■ SUPPLIED MATERIAL:
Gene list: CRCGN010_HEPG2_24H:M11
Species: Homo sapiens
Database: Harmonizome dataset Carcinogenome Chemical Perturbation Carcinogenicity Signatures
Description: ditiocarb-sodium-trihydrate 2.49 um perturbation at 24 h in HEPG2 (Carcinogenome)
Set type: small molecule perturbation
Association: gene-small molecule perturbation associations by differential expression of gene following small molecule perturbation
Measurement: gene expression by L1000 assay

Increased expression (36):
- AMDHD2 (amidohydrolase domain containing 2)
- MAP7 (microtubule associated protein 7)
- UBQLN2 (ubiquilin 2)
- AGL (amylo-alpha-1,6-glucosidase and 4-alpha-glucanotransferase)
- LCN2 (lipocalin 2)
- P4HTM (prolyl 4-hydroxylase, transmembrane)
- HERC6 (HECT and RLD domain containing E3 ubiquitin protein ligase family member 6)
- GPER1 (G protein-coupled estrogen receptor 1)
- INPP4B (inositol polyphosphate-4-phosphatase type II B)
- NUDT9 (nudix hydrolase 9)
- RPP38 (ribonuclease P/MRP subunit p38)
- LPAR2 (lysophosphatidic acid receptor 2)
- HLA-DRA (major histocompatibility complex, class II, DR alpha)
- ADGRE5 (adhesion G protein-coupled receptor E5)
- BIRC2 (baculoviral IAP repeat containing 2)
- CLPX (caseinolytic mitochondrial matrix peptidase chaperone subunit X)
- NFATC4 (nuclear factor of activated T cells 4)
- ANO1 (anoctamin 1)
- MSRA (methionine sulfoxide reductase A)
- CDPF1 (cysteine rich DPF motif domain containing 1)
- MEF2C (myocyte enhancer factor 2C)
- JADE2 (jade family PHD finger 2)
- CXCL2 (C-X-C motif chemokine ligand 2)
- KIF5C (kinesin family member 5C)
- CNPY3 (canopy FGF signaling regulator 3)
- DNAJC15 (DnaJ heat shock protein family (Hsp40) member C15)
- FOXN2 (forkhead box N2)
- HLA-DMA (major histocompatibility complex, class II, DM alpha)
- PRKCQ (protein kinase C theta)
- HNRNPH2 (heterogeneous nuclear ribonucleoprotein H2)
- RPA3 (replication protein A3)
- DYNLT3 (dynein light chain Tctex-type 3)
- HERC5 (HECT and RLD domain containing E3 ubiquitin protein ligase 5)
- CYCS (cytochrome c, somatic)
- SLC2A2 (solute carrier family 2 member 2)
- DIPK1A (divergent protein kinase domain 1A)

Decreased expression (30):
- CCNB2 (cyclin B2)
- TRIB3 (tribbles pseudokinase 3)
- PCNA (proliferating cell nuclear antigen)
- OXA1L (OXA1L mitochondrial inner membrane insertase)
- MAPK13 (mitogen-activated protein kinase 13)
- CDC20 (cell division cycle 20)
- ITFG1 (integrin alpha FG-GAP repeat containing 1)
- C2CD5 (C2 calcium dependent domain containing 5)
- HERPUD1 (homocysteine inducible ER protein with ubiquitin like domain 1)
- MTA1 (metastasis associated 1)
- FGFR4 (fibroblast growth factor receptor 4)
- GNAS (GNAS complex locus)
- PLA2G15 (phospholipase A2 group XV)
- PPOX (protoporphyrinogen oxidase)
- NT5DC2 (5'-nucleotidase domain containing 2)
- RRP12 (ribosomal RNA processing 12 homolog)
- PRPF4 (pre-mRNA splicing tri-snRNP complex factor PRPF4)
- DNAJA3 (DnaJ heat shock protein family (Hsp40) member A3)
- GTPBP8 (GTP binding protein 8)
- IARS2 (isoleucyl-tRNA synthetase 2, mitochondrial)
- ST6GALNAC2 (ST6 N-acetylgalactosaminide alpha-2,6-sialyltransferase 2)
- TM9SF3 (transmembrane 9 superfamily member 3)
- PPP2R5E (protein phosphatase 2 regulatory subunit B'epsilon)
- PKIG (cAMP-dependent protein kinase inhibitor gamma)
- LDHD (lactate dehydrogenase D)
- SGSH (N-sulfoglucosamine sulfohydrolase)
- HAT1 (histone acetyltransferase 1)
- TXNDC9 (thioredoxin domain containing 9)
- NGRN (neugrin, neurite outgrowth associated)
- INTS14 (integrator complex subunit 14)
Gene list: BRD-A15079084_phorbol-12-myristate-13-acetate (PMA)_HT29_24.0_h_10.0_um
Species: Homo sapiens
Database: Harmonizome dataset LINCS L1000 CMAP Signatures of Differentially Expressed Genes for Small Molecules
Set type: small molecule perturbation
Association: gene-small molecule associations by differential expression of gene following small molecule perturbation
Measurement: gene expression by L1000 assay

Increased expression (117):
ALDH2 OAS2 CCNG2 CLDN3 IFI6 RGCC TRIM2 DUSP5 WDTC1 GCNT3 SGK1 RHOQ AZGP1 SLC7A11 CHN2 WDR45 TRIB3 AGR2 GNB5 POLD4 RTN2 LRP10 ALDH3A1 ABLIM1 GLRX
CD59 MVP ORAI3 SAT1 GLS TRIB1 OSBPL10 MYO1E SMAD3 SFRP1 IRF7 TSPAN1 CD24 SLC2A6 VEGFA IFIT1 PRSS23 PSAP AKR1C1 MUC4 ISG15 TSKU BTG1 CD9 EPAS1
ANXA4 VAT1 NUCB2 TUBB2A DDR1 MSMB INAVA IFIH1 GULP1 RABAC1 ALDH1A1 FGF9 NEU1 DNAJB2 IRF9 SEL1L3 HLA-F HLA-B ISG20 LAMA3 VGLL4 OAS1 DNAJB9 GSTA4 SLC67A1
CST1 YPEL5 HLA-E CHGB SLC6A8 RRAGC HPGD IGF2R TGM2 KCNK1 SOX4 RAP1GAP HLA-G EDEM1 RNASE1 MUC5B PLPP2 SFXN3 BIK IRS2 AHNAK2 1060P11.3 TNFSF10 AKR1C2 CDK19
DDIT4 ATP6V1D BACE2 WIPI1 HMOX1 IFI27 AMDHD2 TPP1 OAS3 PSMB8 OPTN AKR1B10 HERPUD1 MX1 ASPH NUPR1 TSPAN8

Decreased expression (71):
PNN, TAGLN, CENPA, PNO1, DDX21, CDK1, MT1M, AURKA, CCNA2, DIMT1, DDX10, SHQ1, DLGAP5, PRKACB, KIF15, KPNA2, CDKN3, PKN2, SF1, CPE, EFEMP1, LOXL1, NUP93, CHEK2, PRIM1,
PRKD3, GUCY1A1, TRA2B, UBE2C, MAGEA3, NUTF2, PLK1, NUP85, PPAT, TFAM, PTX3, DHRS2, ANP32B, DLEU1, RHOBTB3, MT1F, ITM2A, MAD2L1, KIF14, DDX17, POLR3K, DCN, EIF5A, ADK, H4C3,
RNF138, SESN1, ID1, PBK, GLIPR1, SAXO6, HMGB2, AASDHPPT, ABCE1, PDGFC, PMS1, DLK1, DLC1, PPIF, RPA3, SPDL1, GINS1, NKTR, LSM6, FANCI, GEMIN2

---

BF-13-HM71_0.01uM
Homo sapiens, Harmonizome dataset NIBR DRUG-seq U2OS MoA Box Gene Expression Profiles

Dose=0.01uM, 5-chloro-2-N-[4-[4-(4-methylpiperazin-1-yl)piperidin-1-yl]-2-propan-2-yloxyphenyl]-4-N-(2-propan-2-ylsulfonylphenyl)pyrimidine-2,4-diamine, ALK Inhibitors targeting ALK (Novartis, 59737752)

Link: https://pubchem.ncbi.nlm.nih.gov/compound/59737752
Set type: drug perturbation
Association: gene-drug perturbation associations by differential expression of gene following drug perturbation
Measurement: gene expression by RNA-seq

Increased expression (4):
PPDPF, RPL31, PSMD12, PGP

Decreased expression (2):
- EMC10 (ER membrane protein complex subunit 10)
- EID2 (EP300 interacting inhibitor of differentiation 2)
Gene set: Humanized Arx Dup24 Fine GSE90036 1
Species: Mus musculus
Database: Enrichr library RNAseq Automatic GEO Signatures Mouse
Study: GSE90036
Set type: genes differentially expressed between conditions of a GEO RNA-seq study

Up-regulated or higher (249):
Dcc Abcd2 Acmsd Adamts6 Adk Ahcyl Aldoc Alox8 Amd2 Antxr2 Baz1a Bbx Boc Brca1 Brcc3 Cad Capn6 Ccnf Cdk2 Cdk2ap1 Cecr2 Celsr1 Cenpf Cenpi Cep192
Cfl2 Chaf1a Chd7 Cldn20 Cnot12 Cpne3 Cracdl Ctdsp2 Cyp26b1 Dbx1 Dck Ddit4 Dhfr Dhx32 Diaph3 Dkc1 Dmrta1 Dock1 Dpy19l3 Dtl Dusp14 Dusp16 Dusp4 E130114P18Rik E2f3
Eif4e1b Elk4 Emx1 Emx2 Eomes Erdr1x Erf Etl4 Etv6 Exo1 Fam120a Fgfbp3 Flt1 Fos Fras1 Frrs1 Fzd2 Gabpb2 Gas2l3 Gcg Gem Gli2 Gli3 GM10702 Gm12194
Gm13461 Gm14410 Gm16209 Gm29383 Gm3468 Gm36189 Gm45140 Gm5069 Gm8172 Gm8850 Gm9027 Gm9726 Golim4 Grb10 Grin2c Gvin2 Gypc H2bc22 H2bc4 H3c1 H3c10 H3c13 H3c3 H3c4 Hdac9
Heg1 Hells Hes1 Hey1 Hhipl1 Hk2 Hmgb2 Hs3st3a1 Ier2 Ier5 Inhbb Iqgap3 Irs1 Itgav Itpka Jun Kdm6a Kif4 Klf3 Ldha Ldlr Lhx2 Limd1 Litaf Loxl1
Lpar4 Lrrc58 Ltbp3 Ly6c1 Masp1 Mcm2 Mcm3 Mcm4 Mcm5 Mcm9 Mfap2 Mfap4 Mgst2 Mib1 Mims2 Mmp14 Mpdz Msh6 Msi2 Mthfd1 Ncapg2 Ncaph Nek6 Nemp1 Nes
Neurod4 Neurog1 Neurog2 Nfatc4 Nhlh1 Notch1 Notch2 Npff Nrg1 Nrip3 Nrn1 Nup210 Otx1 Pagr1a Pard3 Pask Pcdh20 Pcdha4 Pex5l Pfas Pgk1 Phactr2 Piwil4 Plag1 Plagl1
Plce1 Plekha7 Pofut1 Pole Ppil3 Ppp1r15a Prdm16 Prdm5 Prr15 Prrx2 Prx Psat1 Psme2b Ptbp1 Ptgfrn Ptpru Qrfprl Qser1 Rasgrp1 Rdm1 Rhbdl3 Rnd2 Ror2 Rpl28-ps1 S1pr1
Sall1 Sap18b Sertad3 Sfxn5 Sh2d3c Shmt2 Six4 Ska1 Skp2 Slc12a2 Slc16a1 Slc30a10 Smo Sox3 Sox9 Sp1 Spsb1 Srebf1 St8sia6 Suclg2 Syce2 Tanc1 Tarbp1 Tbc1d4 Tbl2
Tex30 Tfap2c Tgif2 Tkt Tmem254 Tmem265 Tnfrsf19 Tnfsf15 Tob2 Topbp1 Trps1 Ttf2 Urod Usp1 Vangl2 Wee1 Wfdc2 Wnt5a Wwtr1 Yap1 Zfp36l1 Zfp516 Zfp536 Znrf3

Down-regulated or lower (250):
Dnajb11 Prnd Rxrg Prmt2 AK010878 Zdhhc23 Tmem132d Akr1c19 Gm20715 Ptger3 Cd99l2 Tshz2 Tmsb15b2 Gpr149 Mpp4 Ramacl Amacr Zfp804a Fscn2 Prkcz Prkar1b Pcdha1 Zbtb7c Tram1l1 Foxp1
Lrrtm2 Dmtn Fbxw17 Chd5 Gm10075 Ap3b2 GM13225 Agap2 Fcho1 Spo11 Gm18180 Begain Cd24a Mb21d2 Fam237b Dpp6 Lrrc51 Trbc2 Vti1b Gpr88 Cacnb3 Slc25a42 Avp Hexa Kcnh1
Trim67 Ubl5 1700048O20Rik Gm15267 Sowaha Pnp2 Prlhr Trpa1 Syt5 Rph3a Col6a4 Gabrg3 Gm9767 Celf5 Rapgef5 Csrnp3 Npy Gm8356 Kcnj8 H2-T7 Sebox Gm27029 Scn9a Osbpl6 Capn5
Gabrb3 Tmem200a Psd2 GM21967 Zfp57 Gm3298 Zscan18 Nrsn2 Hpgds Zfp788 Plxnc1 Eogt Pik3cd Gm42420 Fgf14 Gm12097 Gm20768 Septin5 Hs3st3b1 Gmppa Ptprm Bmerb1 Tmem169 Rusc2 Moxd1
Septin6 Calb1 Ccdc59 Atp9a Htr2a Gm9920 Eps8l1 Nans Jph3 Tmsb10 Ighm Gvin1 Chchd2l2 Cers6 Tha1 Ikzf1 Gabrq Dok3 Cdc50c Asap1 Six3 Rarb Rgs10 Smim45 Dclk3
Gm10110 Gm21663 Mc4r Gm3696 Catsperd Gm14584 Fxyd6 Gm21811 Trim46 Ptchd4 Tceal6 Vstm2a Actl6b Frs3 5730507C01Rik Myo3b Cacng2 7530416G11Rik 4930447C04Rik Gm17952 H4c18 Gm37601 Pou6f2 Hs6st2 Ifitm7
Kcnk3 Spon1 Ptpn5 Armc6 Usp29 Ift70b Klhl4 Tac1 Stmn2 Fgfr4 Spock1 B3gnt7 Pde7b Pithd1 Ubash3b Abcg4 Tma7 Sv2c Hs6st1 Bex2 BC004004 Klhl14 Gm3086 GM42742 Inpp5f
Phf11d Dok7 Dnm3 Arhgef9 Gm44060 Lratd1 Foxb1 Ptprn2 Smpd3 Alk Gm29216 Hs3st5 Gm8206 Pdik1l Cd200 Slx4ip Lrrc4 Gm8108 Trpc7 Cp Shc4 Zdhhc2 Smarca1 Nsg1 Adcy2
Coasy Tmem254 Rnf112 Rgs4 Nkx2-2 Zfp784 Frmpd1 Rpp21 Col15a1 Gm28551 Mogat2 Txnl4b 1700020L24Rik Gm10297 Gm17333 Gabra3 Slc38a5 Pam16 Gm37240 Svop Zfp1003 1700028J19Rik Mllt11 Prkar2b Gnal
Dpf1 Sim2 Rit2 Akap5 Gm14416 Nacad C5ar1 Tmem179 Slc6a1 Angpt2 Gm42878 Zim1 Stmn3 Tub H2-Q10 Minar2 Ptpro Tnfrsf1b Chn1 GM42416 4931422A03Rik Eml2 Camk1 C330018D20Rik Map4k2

---

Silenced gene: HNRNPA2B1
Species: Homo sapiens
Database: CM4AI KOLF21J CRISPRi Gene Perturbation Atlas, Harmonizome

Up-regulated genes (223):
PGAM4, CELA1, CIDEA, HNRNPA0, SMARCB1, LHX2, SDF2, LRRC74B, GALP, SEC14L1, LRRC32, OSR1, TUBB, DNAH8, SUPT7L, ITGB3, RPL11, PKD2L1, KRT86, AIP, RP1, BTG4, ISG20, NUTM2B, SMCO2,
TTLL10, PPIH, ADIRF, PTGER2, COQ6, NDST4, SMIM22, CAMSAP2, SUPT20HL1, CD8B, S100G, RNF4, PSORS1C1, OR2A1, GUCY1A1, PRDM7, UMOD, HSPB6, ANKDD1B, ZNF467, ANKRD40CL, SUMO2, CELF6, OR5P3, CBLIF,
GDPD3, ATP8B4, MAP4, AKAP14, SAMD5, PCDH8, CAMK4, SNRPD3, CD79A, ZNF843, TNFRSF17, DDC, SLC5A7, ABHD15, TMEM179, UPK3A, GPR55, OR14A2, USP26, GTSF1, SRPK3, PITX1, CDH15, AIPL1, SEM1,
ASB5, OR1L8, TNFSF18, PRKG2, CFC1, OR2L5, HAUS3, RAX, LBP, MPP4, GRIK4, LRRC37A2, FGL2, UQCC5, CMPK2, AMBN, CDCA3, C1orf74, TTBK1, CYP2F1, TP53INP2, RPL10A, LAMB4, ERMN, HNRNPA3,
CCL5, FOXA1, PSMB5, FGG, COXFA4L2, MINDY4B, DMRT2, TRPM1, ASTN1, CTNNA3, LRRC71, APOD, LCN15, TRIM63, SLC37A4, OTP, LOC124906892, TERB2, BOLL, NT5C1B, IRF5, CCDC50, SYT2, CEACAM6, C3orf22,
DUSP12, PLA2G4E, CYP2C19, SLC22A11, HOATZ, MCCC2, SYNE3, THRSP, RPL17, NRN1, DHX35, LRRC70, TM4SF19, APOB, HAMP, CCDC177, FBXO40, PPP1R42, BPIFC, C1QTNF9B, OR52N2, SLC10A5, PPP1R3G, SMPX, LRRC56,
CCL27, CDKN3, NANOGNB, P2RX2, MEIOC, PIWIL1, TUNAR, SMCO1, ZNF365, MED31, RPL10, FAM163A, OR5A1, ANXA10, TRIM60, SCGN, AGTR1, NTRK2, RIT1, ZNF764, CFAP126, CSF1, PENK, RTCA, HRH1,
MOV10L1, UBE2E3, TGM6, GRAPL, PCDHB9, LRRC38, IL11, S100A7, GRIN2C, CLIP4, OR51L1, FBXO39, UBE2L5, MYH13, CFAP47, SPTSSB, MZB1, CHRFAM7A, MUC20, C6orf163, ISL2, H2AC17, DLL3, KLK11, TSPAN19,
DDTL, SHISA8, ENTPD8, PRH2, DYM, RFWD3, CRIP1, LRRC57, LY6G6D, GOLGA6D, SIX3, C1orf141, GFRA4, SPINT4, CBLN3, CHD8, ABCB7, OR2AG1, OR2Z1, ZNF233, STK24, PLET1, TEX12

■ PROBLEM: Reproduce exactly, and with no other material, the lines between those holding "Gene list: CRCGN010_HEPG2_24H:M11" and "- JADE2 (jade family PHD finger 2)", inclusive.

■ ANSWER BOX:
Gene list: CRCGN010_HEPG2_24H:M11
Species: Homo sapiens
Database: Harmonizome dataset Carcinogenome Chemical Perturbation Carcinogenicity Signatures
Description: ditiocarb-sodium-trihydrate 2.49 um perturbation at 24 h in HEPG2 (Carcinogenome)
Set type: small molecule perturbation
Association: gene-small molecule perturbation associations by differential expression of gene following small molecule perturbation
Measurement: gene expression by L1000 assay

Increased expression (36):
- AMDHD2 (amidohydrolase domain containing 2)
- MAP7 (microtubule associated protein 7)
- UBQLN2 (ubiquilin 2)
- AGL (amylo-alpha-1,6-glucosidase and 4-alpha-glucanotransferase)
- LCN2 (lipocalin 2)
- P4HTM (prolyl 4-hydroxylase, transmembrane)
- HERC6 (HECT and RLD domain containing E3 ubiquitin protein ligase family member 6)
- GPER1 (G protein-coupled estrogen receptor 1)
- INPP4B (inositol polyphosphate-4-phosphatase type II B)
- NUDT9 (nudix hydrolase 9)
- RPP38 (ribonuclease P/MRP subunit p38)
- LPAR2 (lysophosphatidic acid receptor 2)
- HLA-DRA (major histocompatibility complex, class II, DR alpha)
- ADGRE5 (adhesion G protein-coupled receptor E5)
- BIRC2 (baculoviral IAP repeat containing 2)
- CLPX (caseinolytic mitochondrial matrix peptidase chaperone subunit X)
- NFATC4 (nuclear factor of activated T cells 4)
- ANO1 (anoctamin 1)
- MSRA (methionine sulfoxide reductase A)
- CDPF1 (cysteine rich DPF motif domain containing 1)
- MEF2C (myocyte enhancer factor 2C)
- JADE2 (jade family PHD finger 2)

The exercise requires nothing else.